# WHAT TO WORK ON
Below are records; how many of their lines contain "ptsI"? Reply with the number and no other words.

# DATA PROVIDED
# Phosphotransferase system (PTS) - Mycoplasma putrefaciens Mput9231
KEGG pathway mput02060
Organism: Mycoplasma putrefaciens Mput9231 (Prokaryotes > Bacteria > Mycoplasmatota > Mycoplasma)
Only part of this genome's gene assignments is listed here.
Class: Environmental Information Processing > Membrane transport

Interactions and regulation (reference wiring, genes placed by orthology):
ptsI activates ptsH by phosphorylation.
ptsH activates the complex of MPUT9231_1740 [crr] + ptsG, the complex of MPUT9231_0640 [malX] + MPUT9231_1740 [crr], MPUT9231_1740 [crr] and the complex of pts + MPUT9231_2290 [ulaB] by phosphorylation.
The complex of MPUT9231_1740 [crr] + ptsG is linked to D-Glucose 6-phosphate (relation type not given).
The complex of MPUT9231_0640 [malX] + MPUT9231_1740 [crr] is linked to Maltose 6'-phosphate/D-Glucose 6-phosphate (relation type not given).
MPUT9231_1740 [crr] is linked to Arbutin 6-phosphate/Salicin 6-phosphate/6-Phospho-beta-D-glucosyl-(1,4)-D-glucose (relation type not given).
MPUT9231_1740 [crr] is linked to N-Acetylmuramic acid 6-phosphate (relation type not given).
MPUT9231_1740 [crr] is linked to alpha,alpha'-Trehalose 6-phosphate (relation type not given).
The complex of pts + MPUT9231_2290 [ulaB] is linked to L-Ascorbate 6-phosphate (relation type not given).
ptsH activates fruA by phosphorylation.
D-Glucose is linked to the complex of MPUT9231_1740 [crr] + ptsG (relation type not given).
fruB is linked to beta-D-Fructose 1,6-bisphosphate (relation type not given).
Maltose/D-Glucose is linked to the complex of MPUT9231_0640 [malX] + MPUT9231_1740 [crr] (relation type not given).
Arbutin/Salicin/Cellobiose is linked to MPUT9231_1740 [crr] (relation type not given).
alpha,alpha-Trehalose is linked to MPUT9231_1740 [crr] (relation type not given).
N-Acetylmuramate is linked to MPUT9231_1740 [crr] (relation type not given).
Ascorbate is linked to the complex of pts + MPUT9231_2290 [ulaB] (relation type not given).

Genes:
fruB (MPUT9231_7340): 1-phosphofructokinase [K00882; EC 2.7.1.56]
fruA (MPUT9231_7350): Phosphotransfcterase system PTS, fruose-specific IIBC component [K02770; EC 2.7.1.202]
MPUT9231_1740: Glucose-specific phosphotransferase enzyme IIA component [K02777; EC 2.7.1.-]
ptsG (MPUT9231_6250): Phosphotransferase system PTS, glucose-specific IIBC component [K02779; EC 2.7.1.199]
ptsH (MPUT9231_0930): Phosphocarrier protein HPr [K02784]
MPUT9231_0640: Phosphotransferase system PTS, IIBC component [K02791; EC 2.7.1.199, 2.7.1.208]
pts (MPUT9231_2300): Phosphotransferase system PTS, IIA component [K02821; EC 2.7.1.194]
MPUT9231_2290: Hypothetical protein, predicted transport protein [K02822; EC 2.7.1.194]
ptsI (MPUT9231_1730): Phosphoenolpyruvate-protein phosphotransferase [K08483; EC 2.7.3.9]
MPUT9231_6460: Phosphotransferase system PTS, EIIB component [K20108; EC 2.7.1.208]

# EXERCISE RESULT
2